* What the task asks
Using the entries below, output each line exactly from the first through the one that contains "35915. MNXR182495_c".

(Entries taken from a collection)
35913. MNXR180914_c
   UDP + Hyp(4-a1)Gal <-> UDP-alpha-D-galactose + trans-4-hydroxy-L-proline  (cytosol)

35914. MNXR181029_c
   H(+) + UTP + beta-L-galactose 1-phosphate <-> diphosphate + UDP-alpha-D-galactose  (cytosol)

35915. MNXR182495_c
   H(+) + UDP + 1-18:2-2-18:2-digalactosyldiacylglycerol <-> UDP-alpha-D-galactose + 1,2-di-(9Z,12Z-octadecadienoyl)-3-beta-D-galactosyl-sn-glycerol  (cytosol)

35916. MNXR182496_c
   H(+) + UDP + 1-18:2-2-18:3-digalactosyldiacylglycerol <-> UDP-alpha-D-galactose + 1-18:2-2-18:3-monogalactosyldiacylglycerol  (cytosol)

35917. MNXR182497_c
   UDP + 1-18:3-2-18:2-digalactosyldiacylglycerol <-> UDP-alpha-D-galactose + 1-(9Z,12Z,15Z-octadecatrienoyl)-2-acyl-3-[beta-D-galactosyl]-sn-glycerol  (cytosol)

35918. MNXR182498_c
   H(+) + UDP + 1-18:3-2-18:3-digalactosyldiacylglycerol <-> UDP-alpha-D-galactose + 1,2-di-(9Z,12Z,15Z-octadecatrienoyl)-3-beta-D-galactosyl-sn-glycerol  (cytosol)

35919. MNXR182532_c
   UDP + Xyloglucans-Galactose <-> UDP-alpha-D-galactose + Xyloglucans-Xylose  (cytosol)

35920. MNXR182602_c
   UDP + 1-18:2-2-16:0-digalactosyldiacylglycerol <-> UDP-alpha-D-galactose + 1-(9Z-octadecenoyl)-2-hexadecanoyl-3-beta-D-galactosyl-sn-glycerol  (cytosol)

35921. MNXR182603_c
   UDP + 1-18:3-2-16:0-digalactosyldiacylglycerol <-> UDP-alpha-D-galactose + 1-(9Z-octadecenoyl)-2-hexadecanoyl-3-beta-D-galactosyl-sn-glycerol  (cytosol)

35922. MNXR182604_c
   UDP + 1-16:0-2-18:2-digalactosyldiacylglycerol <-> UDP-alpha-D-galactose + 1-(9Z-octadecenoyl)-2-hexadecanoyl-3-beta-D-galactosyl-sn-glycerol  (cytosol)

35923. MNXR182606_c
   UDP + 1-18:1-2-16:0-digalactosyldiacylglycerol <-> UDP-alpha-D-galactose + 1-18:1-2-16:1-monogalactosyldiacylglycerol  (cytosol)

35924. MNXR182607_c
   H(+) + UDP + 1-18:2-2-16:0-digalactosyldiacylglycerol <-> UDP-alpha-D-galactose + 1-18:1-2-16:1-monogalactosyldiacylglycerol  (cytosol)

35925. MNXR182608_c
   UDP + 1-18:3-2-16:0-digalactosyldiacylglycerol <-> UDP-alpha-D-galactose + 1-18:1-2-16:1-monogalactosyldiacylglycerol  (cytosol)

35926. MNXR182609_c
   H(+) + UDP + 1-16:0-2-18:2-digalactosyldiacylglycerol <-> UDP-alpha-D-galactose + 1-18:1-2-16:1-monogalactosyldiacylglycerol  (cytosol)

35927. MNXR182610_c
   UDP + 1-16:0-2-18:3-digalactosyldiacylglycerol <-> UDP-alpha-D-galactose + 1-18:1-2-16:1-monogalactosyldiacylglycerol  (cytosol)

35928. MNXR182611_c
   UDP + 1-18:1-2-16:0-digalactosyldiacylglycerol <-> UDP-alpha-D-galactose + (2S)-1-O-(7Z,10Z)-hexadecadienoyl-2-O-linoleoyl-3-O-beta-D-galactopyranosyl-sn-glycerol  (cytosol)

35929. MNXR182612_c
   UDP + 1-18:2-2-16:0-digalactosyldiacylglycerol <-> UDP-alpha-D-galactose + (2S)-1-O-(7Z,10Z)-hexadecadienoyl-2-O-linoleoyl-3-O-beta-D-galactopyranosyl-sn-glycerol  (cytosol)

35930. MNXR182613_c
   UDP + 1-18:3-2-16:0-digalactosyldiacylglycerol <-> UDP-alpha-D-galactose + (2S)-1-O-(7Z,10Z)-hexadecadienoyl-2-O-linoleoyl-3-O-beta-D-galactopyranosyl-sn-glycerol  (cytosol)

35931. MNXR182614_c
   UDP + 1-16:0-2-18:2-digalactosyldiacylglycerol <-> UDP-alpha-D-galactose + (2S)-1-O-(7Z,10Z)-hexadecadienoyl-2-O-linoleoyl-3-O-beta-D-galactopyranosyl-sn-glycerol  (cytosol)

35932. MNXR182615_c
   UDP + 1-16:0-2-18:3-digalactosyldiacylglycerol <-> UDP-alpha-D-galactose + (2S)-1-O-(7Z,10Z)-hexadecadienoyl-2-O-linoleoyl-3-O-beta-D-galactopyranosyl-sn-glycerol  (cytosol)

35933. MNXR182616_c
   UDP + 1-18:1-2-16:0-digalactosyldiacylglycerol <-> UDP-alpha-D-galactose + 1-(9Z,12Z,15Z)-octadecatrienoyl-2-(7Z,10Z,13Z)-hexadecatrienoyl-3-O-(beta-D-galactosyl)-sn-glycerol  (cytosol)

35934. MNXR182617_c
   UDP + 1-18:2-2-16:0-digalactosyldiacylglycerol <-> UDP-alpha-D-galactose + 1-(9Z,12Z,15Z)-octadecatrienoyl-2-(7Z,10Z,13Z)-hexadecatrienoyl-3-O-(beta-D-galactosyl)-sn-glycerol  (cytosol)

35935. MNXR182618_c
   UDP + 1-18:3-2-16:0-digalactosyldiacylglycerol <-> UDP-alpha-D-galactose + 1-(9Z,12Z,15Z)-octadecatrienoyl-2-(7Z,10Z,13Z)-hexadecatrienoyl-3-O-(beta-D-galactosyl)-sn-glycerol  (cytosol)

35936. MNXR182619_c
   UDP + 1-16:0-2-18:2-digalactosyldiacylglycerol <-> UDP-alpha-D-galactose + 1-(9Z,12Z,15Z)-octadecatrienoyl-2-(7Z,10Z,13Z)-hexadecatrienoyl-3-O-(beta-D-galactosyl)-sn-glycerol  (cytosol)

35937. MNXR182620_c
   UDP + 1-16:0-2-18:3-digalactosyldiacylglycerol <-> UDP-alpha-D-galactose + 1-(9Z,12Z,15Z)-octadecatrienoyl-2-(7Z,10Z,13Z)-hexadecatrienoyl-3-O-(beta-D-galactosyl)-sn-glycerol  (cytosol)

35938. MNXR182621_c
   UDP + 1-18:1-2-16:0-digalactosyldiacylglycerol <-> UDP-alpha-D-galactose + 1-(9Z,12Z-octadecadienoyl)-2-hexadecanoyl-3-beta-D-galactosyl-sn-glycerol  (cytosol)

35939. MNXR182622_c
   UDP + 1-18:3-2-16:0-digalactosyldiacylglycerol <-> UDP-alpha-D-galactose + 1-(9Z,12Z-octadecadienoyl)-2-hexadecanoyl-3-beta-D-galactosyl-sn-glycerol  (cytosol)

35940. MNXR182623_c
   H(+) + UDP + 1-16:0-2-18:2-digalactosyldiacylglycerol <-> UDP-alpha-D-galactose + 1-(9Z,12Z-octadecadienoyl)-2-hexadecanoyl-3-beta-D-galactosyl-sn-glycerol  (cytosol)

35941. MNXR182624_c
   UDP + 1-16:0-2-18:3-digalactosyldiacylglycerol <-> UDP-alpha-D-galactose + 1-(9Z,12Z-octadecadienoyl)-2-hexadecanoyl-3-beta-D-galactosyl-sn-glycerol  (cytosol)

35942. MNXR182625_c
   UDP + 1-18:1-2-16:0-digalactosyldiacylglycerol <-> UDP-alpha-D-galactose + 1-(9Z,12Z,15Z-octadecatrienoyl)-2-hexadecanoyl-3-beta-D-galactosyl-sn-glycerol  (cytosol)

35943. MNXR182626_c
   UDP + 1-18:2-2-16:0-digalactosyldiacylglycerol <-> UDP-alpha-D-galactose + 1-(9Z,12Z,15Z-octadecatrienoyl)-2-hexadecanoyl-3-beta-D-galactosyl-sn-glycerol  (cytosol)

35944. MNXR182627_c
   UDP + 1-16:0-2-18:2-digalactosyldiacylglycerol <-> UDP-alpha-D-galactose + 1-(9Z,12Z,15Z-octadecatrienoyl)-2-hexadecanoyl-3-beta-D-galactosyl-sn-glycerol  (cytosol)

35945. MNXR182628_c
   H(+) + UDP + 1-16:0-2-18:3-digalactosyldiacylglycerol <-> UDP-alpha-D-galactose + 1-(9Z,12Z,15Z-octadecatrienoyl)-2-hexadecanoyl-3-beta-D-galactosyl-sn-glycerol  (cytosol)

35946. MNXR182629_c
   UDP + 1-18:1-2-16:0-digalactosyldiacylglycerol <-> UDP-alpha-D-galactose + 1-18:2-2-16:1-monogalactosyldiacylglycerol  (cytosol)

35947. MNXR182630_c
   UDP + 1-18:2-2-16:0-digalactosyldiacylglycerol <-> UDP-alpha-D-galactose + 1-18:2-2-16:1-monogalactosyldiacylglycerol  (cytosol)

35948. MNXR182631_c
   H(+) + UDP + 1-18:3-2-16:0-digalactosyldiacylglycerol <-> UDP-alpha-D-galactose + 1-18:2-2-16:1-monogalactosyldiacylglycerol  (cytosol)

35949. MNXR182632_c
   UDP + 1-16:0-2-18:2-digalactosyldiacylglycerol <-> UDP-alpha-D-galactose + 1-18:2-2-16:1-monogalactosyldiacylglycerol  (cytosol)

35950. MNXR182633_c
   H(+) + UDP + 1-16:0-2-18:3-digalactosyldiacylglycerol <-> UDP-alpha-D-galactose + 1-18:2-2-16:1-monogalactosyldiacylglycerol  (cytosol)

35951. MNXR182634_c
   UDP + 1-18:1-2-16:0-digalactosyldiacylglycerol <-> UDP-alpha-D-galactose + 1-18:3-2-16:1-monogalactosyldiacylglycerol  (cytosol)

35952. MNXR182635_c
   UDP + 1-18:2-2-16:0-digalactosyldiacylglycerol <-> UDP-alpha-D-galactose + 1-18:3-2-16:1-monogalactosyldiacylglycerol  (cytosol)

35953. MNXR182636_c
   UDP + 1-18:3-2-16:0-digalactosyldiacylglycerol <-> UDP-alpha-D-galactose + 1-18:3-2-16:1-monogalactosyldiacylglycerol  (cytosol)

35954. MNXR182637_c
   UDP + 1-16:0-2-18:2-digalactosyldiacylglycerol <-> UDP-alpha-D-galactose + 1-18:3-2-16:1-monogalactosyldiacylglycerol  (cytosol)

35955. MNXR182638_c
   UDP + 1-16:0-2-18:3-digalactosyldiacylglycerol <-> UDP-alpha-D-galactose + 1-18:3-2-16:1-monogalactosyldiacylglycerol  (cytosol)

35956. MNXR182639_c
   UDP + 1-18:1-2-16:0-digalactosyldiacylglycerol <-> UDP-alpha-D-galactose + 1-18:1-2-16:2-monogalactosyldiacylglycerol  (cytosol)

* Response to this exercise
35913. MNXR180914_c
   UDP + Hyp(4-a1)Gal <-> UDP-alpha-D-galactose + trans-4-hydroxy-L-proline  (cytosol)

35914. MNXR181029_c
   H(+) + UTP + beta-L-galactose 1-phosphate <-> diphosphate + UDP-alpha-D-galactose  (cytosol)

35915. MNXR182495_c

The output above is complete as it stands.